December 21.

I have read "Les Trois Mousquetaires" and that was all I did yesterday. I went to bed at seven o'clock, and I have now got up at four in the morning. I am better in mind; I have a real desire to work; and that desire seems to me of good augury. Besides, it must be done; all things urge me to it,—the money to earn, the obligations to fulfil, liberty, and the possibility of seeing you the sooner. Can you imagine, dear star of my life, that money says nothing to me now? No, truly, it does not stir me. There is no longer in my soul any vestige of ambition, any desire for fortune; porcelains, pictures, all those things of luxury that I have loved, I am now indifferent to. Oh! what a tyrant is a sentiment like mine! how all things disappear before it!

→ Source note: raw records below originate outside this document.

MapMan bin: Cell cycle organisation > mitosis and meiosis > meiotic recombination > meiotic double strand break processing > MRE11-RAD50-NBS1 (MRN) complex
Species: Vanilla planifolia
Database: MapMan bin assignment (PLAZA 5.0)
Identifier: 13.3.5.3.1
Parent terms: is a Cell cycle organisation > mitosis and meiosis > meiotic recombination > meiotic double strand break processing
Child terms with annotated genes: Cell cycle organisation > mitosis and meiosis > meiotic recombination > meiotic double strand break processing > MRE11-RAD50-NBS1 (MRN) complex > component MRE11 (2); Cell cycle organisation > mitosis and meiosis > meiotic recombination > meiotic double strand break processing > MRE11-RAD50-NBS1 (MRN) complex > component RAD50 (1); Cell cycle organisation > mitosis and meiosis > meiotic recombination > meiotic double strand break processing > MRE11-RAD50-NBS1 (MRN) complex > component NBS1 (1)

Cell cycle organisation > mitosis and meiosis > meiotic recombination > meiotic double strand break processing > MRE11-RAD50-NBS1 (MRN) complex > component MRE11 (2):
- HPP92_026561
- HPP92_026534

Cell cycle organisation > mitosis and meiosis > meiotic recombination > meiotic double strand break processing > MRE11-RAD50-NBS1 (MRN) complex > component RAD50 (1):
HPP92_024209

Cell cycle organisation > mitosis and meiosis > meiotic recombination > meiotic double strand break processing > MRE11-RAD50-NBS1 (MRN) complex > component NBS1 (1):
- HPP92_015158
Pyrimidine biosynthesis in Celeribacter indicus P73

Genome GCF_000819565.1 (Alphaproteobacteria); 10 of 10 orthologous groups present.

- PyrB, Asparta (COG0540; Hte carbamoyltransferase, catalytic subunit): P73_RS21570 (WP_043871172.1, 319 aa)
- PyrC, Dihydroorotase (COG0418; EC 3.5.2.3): P73_RS17140 (WP_043870508.1, 346 aa)
  (S)-dihydroorotate + H2O = N-carbamoyl-L-aspartate + H(+)
- AllB, Dihydroorotase (COG0044; EC 3.5.2.3): P73_RS07030 (WP_245629243.1, 410 aa), P73_RS14420 (WP_043870108.1, 487 aa), P73_RS15240 (WP_043870231.1, 483 aa), P73_RS20435 (WP_043871005.1, 478 aa), P73_RS21580 (WP_043871174.1, 421 aa)
  (S)-dihydroorotate + H2O = N-carbamoyl-L-aspartate + H(+)
- PyrD, Dihydroorotate dehydrogenase (COG0167; EC 1.3.5.2): P73_RS04560 (WP_043868660.1, 357 aa), P73_RS10040 (WP_043869460.1, 351 aa), P73_RS15260 (WP_043870234.1, 433 aa), P73_RS19875 (WP_043870937.1, 312 aa)
  (S)-dihydroorotate + a quinone = orotate + a quinol
- PyrE, Orotate phosphoribosyltransferase (COG0461; EC 2.4.2.10): P73_RS17145 (WP_043870509.1, 226 aa), P73_RS19885 (WP_202966919.1, 236 aa)
  orotidine 5'-phosphate + diphosphate = orotate + 5-phospho-alpha-D-ribose 1-diphosphate
- PyrF, Orotidine-5'-phosphate decarboxylase (COG0284; EC 4.1.1.23): P73_RS02340 (WP_043868290.1, 242 aa)
  orotidine 5'-phosphate + H(+) = UMP + CO2
- Adk, Adenylate kinase (COG0563; EC 2.7.4.3): P73_RS03435 (WP_043868466.1, 213 aa), P73_RS25150 (WP_074743179.1, 184 aa)
  AMP + ATP = 2 ADP
- PyrH, Uridylate kinase (COG0528; EC 2.7.4.22): P73_RS13225 (WP_043871702.1, 245 aa)
  UMP + ATP = UDP + ADP
- Ndk, Nucleoside diphosphate kinase (COG0105; EC 2.7.4.6): P73_RS13375 (WP_043869954.1, 140 aa)
  (1) a ribonucleoside 5'-diphosphate + ATP = a ribonucleoside 5'-triphosphate + ADP. (2) a 2'-deoxyribonucleoside 5'-diphosphate + ATP = a 2'-deoxyribonucleoside 5'-triphosphate + ADP
- PyrG, CTP synthase (UTP-ammonia lyase) (COG0504; EC 6.3.4.2): P73_RS17720 (WP_043870599.1, 547 aa)
  UTP + L-glutamine + ATP + H2O = CTP + L-glutamate + ADP + phosphate + 2 H(+)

I can understand, dear countess, why you were shocked at "Les Mousquetaires," you so well-informed, knowing, above all, the history of France, not only from the historical point of view, but even to the smallest details of the cabinet of the kings and the private dinners of the queens. One is certainly sorry to have read this book, if only from disgust with one's self for having wasted one's time,—the precious stuff of which life is made. It is not so that we reach the last page of a novel of Walter Scott; this is not the sentiment with which we leave him; we re-read Scott, but I do not think we shall re-read Dumas. He is a charming narrator; but he ought to renounce history, or else study it, and know it better.

On opening my window on the street side this morning I had a giddiness, and I still have the blood in my head. I shall take a foot bath and it will pass away. Besides, if I work, the equilibrium will be re-established, and I am going to work. Oh! if you only knew what respect I feel for myself, knowing that a being so perfect, a woman so accomplished takes interest in my existence. For a year past I have no memory except for her; for two weeks now I think of nothing but of how to return to her. I arrange the crumbs of my feast, I absorb myself in the recollection of nothings which turn into poems.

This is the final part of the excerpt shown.